response to carbohydrate
Gallus gallus, Gene Ontology annotations

Any process that results in a change in state or activity of a cell or an organism (in terms of movement, secretion, enzyme production, gene expression, etc.) as a result of a carbohydrate stimulus.

Identifier: GO:0009743
Synonyms: response to carbohydrate stimulus
Parent terms: is a response to oxygen-containing compound
Child terms with annotated genes: response to monosaccharide (32); cellular response to carbohydrate stimulus (23); response to sorbitol (2)
Aspect: biological process
Evidence codes: IDA direct assay

Genes annotated directly (1):
- ACACA (acetyl-CoA carboxylase alpha): involved in, IDA PMID:8870677

Further genes annotated to more specific terms (34):
PRKAA2, PCK2, GPER1, USF1, GPLD1, FSHR, SLC12A7, MAFA, GIP, SLC2A5, NEUROD1, RPTOR, ERN1, MLXIPL, CYP7A1, CDT1, A0A8V0XY91, TRA2B, IGF1R, SELENOT, THBS1, PFKL, FSHB, HNF4A, PTPRN,
RACK1, LIN28A, PCK1, OGT, MAPK13, SLC30A8, A0A8V0YJ50, RAB11FIP2, SYNGAP1
# response to hydroperoxide

Organism: Homo sapiens
Source: Harmonizome dataset GO Biological Process Annotations 2023
Set type: biological process
Association: gene-biological process associations from curated gene annotations
Measurement: association by literature curation

Any process that results in a change in state or activity of a cell or an organism (in terms of movement, secretion, enzyme production, gene expression, etc.) as a result of a hydroperoxide stimulus. Hydroperoxides are monosubstitution products of hydrogen peroxide, HOOH. (Gene Ontology, GO_0033194)

Genes (8):
- PRKCD (protein kinase C delta)
- PSG1 (pregnancy specific beta-1-glycoprotein 1)
- PRKD1 (protein kinase D1)
- RNF112 (ring finger protein 112)
- GPX3 (glutathione peroxidase 3)
- XRCC1 (X-ray repair cross complementing 1)
- APOA4 (apolipoprotein A4)
- DAPK1 (death associated protein kinase 1)

Link: http://amigo.geneontology.org/amigo/term/GO_0033194
Organism: Homo sapiens
Source: Harmonizome dataset CTD Gene-Chemical Interactions
Set type: chemical
Association: gene-chemical associations by manual literature curation
Measurement: association by literature curation

Genes (10):
- BAX (BCL2 associated X, apoptosis regulator)
- CDK1 (cyclin dependent kinase 1)
- CDKN1A (cyclin dependent kinase inhibitor 1A)
- BCL2 (BCL2 apoptosis regulator)
- CDK2 (cyclin dependent kinase 2)
- PARP1 (poly(ADP-ribose) polymerase 1)
- AR (androgen receptor)
- CASP3 (caspase 3)
- PCNA (proliferating cell nuclear antigen)
- RB1 (RB transcriptional corepressor 1)

Gene list: retigeric acid B
Link: http://ctdbase.org/detail.go?type=chem&acc=C540615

WHAT IS REQUIRED: Using the material above, quote the first line and each line after it, stopping at and including the line that holds "a carbohydrate stimulus.".

RESULT:
response to carbohydrate
Gallus gallus, Gene Ontology annotations

Any process that results in a change in state or activity of a cell or an organism (in terms of movement, secretion, enzyme production, gene expression, etc.) as a result of a carbohydrate stimulus.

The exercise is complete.